The article may be found here http://www.sun-sentinel.com/opinion/commentary/fl-op-viewpoint-assignment-of-benefits-reform-florida-20180117-story.html

or in part, below

 

Ron Jackson, Sun-Sentinel 

With the Florida legislative session now underway, one thing that should demand policymaker attention is the notoriety of being named by the American Tort Reform Association as the worst state in the country for litigation abuse for 2017. The first New Year’s resolution that lawmakers should make is to reform assignment of benefits (AOB).

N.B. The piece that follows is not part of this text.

Homeobox: MEIS1 (Meis homeobox 1); HOXC12 (Homeobox C12); HOXC10 (Homeobox C10); ENSCPUP00000004583 (annotation not available); HOXC8 (Homeobox C8); HOXC5 (Homeobox C5); HOXC4 (Homeobox C4); MEIS2 (Meis homeobox 2); DLX1 (Distal-less homeobox 1); HOXD12 (Homeobox D12); HOXD10 (Homeobox D10); HOXD9 (Homeobox D9); HOXD8 (Homeobox D8); HOXD4 (Homeobox D4); HOXD3 (Homeobox D3); TSHZ2 (Teashirt zinc finger homeobox 2); ENSCPUP00000007899 (annotation not available); IRX2 (Iroquois homeobox 2); IRX1 (Iroquois homeobox 1); TSHZ1 (Teashirt zinc finger homeobox 1); TGIF1 (TGFB induced factor homeobox 1); PBX4 (PBX homeobox 4); TGIF2 (TGFB induced factor homeobox 2); HOXA13 (Homeobox A13); HOXA10 (Homeobox A10); HOXA9 (Homeobox A9); HOXA7 (Homeobox A7); HOXA6 (Homeobox A6); HOXA5 (Homeobox A5); ENSCPUP00000015593 (annotation not available); HOXA3 (Homeobox A3); HOXA2 (Homeobox A2); HOXA1 (Homeobox A1); TSHZ3 (Teashirt zinc finger homeobox 3); PKNOX1 (PBX/knotted 1 homeobox 1); HOXB13 (Homeobox B13); ENSCPUP00000020916 (annotation not available); HOXB9 (Homeobox B9); HOXB8 (Homeobox B8); HOXB7 (Homeobox B7); HOXB4 (Homeobox B4); HOXB6 (Homeobox protein Hox-B6-like); HOXB5 (Homeobox B5); HOXB3 (Homeobox B3); HOXB2 (Homeobox B2); HOXB1 (Homeobox B1); PKNOX2 (PBX/knotted 1 homeobox 2); PBX3 (PBX homeobox 3); MKX (Mohawk homeobox); PBX1 (PBX homeobox 1)
Embryonic skeletal system morphogenesis, and Homeobox: MEIS1 (Meis homeobox 1); HOXC12 (Homeobox C12); HOXC10 (Homeobox C10); ENSCPUP00000004583 (annotation not available); HOXC8 (Homeobox C8); HOXC5 (Homeobox C5); HOXC4 (Homeobox C4); MEIS2 (Meis homeobox 2); HOXD10 (Homeobox D10); HOXD9 (Homeobox D9); HOXD8 (Homeobox D8); HOXD4 (Homeobox D4); HOXD3 (Homeobox D3); PBX4 (PBX homeobox 4); TGIF2 (TGFB induced factor homeobox 2); HOXA13 (Homeobox A13); HOXA10 (Homeobox A10); HOXA9 (Homeobox A9); HOXA7 (Homeobox A7); HOXA6 (Homeobox A6); HOXA5 (Homeobox A5); ENSCPUP00000015593 (annotation not available); HOXA3 (Homeobox A3); HOXA2 (Homeobox A2); HOXA1 (Homeobox A1); TSHZ3 (Teashirt zinc finger homeobox 3); PKNOX1 (PBX/knotted 1 homeobox 1); HOXB13 (Homeobox B13); ENSCPUP00000020916 (annotation not available); HOXB9 (Homeobox B9); HOXB8 (Homeobox B8); HOXB7 (Homeobox B7); HOXB4 (Homeobox B4); HOXB6 (Homeobox protein Hox-B6-like); HOXB5 (Homeobox B5); HOXB3 (Homeobox B3); HOXB2 (Homeobox B2); HOXB1 (Homeobox B1); PKNOX2 (PBX/knotted 1 homeobox 2); PBX3 (PBX homeobox 3); PBX1 (PBX homeobox 1)
Mixed, incl. Embryonic skeletal system development, and N-terminal of Homeobox Meis and PKNOX1: MEIS1 (Meis homeobox 1); HOXC10 (Homeobox C10); ENSCPUP00000004583 (annotation not available); HOXC8 (Homeobox C8); HOXC5 (Homeobox C5); HOXC4 (Homeobox C4); MEIS2 (Meis homeobox 2); HOXD9 (Homeobox D9); HOXD8 (Homeobox D8); HOXD4 (Homeobox D4); HOXD3 (Homeobox D3); PBX4 (PBX homeobox 4); TGIF2 (TGFB induced factor homeobox 2); HOXA10 (Homeobox A10); HOXA9 (Homeobox A9); HOXA7 (Homeobox A7); HOXA6 (Homeobox A6); HOXA1 (Homeobox A1); TSHZ3 (Teashirt zinc finger homeobox 3); PKNOX1 (PBX/knotted 1 homeobox 1); ENSCPUP00000020916 (annotation not available); HOXB9 (Homeobox B9); HOXB7 (Homeobox B7); HOXB4 (Homeobox B4); HOXB6 (Homeobox protein Hox-B6-like); HOXB5 (Homeobox B5); HOXB3 (Homeobox B3); HOXB1 (Homeobox B1); PKNOX2 (PBX/knotted 1 homeobox 2); PBX3 (PBX homeobox 3); PBX1 (PBX homeobox 1)
Hox9 activation region    , and Embryonic skeletal system development: HOXC5 (Homeobox C5); HOXC4 (Homeobox C4); HOXA10 (Homeobox A10); HOXA9 (Homeobox A9); HOXA7 (Homeobox A7); HOXA6 (Homeobox A6); HOXB9 (Homeobox B9); HOXB7 (Homeobox B7); HOXB4 (Homeobox B4); HOXB6 (Homeobox protein Hox-B6-like); HOXB5 (Homeobox B5); HOXB3 (Homeobox B3)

Florida’s Office of Insurance Regulation defines assignment of benefits as “a document signed by a policyholder that allows a third party, such as a water extraction company, a roofer, or a plumber, to ‘stand in the shoes’ of the insured and seek direct payment from the insurance company.”

For more than 100 years, AOBs have been around in Florida to help complete work done for a claim covered by the insurance contract — in other words, AOBs are used to help resolve insurance claims, not promote litigation. But as of late, plaintiff attorneys and service contractors have turned their intended use upside down, using AOBs not to settle claims but to generate lawsuits and increase their fees.

In 2006, just over 400 AOB lawsuits were filed in Florida. By 2016, that number had ballooned to more than 28,000 — a 7,000 percent increase. Insurers are in the business of working with their customers when they have a problem. Florida is a highly competitive marketplace, and if an insurer hopes to stay in business and grow, it needs to provide good customer service, especially when a claim is made. When that customer relationship is bypassed and assumed by a third party “advocate,” incentives shift away from the insurer-customer relationship and toward maximizing third-party payment and profit. If the insurer resists the third party’s new demand, a lawsuit is often the first instinct, not the last.

Even the state-backed property insurer Citizens Property Insurance is experiencing this problem. Today, more than half of all water-damage claims in South Florida end in litigation, according to Citizens’ president. As a result, Citizens raised rates by more than 10 percent in 2017, for the second year in a row. If the status quo persists, the OIR predictsthat premiums from all insurers could increase across every county, every year, until 2022. In some counties, like Miami-Dade, that will mean policyholders could be paying almost $1,800 more per year.

Plaintiff’s attorneys and contractors will argue that AOB brings peace of mind to those whose homes have been damaged or destroyed. And, that was the original intent of AOB, until peace of mind was replaced by abusive sleight of hand.

Under current law, unscrupulous attorneys and contractors have every incentive to engage in frivolous litigation over their inflated fees. Florida lawmakers should resolve in 2018 to put Florida insurance consumers ahead of litigation abusers and restore AOB to its legitimate intent. To that end, lawmakers should act to discourage and prevent needless and abusive assignment of benefits litigation. In doing so, Florida can begin to shed its mantle as the worst state for litigation abuse.

Ron Jackson is the American Insurance Association’s vice president of state affairs for the southeast region.